DATASET RECORDS -
· · ·
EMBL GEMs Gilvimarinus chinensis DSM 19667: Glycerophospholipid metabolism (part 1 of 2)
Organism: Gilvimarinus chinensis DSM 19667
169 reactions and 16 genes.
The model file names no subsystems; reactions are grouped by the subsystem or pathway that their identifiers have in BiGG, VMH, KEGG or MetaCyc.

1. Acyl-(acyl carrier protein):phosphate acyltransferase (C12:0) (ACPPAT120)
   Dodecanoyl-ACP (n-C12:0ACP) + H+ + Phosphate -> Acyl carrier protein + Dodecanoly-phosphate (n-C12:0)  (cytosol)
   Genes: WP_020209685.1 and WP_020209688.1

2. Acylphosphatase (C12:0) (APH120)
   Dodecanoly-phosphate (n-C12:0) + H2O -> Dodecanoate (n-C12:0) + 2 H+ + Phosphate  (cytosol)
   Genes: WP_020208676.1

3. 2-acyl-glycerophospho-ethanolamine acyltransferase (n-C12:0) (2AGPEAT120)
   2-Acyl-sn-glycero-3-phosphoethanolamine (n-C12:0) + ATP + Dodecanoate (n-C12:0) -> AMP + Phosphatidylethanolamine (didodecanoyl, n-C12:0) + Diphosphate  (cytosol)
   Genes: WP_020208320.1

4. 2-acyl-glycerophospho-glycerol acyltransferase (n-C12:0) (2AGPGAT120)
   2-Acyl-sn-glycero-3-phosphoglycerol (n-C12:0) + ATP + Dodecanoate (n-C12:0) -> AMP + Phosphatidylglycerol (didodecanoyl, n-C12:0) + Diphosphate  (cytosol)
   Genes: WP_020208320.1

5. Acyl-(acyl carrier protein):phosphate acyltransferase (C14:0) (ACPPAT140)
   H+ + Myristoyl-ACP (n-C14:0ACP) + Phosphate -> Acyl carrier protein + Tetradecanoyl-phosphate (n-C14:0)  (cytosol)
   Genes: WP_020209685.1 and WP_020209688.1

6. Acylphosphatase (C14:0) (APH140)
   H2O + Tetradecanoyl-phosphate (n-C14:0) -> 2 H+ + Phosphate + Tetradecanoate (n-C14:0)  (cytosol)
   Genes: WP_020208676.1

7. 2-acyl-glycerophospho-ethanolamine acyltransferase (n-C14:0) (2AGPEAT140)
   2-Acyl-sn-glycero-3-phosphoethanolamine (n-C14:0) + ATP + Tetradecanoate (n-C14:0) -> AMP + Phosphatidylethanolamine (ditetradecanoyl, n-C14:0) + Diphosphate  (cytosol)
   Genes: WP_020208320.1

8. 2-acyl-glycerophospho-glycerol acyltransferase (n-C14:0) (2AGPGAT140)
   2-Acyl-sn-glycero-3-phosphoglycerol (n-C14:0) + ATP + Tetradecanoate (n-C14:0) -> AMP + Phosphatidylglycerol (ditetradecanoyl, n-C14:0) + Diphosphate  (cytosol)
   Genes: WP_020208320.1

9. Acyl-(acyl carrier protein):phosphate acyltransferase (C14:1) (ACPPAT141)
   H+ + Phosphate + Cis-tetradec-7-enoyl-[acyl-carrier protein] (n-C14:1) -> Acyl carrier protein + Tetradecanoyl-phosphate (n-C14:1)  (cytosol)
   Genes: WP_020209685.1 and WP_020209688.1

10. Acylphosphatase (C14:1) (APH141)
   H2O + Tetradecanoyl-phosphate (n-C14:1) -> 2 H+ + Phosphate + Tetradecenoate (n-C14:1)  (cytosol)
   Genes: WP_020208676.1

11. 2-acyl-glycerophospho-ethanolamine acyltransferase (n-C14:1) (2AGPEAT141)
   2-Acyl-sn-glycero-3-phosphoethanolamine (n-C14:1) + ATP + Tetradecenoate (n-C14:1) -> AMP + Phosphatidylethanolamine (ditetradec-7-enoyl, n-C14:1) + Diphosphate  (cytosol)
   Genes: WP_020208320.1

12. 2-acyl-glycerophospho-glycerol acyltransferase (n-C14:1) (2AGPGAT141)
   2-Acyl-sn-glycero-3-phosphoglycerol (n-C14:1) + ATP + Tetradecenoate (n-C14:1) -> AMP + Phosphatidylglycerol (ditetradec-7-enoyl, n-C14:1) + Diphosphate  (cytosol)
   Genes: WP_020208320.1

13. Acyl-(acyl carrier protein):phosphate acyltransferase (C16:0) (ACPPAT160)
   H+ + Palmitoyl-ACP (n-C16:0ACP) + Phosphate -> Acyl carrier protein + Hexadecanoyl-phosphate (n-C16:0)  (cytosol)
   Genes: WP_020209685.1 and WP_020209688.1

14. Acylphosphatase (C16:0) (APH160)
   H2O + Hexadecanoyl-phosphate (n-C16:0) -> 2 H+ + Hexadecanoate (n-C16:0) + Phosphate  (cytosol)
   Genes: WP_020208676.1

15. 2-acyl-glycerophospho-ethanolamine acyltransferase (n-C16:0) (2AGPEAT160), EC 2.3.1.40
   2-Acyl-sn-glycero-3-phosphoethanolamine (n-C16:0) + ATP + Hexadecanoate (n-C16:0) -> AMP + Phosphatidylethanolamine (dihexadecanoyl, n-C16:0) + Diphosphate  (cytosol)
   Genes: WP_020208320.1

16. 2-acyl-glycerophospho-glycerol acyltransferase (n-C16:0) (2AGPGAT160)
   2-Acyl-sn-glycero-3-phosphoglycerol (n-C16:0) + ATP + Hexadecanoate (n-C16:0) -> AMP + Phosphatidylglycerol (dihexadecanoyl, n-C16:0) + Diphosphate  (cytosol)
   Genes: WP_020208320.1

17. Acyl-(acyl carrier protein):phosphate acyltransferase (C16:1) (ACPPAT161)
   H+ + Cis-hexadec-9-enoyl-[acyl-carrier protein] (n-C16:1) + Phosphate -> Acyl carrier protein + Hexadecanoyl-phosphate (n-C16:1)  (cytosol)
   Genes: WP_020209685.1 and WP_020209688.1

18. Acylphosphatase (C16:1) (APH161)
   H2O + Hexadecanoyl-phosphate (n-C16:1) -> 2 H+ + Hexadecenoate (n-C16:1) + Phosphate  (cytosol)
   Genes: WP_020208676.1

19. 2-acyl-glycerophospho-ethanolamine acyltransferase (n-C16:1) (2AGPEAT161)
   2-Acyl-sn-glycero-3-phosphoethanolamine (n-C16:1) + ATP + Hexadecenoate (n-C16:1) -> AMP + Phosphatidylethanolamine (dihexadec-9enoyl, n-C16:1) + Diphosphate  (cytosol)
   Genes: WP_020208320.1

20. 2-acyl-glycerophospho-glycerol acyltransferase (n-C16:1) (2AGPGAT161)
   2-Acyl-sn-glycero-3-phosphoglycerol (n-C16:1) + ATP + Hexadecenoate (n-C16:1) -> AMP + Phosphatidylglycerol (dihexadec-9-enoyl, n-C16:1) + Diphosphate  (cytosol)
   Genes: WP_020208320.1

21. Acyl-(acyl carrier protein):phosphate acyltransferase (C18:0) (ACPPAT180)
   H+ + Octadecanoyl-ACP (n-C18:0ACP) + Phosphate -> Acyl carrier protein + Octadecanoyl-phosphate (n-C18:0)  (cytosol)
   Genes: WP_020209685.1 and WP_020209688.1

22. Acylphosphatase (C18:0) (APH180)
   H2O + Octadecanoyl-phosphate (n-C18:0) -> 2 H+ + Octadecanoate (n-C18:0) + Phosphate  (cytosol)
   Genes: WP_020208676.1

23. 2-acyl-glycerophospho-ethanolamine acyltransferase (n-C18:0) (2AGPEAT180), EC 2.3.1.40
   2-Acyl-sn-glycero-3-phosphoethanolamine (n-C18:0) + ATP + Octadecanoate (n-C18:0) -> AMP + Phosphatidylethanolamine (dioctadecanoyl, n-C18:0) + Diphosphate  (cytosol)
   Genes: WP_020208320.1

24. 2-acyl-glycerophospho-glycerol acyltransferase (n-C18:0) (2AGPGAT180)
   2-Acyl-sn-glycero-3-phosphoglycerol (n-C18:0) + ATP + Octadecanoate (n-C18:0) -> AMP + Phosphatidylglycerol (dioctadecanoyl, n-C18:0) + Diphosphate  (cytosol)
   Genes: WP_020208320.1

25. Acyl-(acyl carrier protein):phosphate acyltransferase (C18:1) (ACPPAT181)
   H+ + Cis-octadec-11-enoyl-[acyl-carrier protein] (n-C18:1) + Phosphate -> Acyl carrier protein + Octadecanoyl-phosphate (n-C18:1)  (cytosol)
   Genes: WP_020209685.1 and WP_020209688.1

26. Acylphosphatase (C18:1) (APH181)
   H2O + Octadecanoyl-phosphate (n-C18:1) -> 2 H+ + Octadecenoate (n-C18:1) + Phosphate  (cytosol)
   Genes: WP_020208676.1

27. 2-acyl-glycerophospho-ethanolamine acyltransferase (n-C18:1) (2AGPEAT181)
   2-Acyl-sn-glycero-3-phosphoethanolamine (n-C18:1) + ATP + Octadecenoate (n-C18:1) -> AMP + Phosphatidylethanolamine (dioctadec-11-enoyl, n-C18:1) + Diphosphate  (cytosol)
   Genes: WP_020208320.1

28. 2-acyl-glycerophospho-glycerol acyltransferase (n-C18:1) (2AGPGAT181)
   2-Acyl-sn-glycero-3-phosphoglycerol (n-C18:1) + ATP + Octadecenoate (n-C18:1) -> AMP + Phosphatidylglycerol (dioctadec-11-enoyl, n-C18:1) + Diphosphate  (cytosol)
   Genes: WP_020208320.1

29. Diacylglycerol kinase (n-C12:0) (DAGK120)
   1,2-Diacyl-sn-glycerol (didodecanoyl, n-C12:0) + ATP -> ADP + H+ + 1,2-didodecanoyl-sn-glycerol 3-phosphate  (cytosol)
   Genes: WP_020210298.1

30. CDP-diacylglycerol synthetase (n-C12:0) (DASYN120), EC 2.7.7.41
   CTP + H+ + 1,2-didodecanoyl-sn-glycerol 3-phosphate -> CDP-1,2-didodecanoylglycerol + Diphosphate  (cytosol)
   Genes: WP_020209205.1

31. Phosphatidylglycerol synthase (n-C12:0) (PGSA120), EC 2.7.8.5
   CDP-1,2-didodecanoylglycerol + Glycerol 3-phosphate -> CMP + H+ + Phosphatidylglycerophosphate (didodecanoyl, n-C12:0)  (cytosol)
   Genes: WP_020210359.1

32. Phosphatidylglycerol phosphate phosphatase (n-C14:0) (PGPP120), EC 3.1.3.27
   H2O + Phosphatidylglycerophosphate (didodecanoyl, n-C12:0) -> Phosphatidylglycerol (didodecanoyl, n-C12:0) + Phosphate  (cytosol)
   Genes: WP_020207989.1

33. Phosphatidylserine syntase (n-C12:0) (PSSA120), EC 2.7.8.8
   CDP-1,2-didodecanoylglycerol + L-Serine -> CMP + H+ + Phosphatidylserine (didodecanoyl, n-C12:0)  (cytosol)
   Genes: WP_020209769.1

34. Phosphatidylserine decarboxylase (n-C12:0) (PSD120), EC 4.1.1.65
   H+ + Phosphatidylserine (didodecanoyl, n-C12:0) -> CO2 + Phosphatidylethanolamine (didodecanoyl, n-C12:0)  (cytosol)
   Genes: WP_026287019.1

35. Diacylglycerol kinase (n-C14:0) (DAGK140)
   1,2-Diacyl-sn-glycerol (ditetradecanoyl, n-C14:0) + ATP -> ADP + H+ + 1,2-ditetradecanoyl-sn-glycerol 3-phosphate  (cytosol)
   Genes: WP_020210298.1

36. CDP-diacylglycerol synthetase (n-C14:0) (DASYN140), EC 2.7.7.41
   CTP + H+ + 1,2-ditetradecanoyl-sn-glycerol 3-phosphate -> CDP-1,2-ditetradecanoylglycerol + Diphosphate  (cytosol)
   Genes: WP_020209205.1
· · ·
EXERCISE GOAL - Wherever a line above contains the string "Dodecanoate", copy that line.

TASK RESPONSE -
   Dodecanoly-phosphate (n-C12:0) + H2O -> Dodecanoate (n-C12:0) + 2 H+ + Phosphate  (cytosol)
   2-Acyl-sn-glycero-3-phosphoethanolamine (n-C12:0) + ATP + Dodecanoate (n-C12:0) -> AMP + Phosphatidylethanolamine (didodecanoyl, n-C12:0) + Diphosphate  (cytosol)
   2-Acyl-sn-glycero-3-phosphoglycerol (n-C12:0) + ATP + Dodecanoate (n-C12:0) -> AMP + Phosphatidylglycerol (didodecanoyl, n-C12:0) + Diphosphate  (cytosol)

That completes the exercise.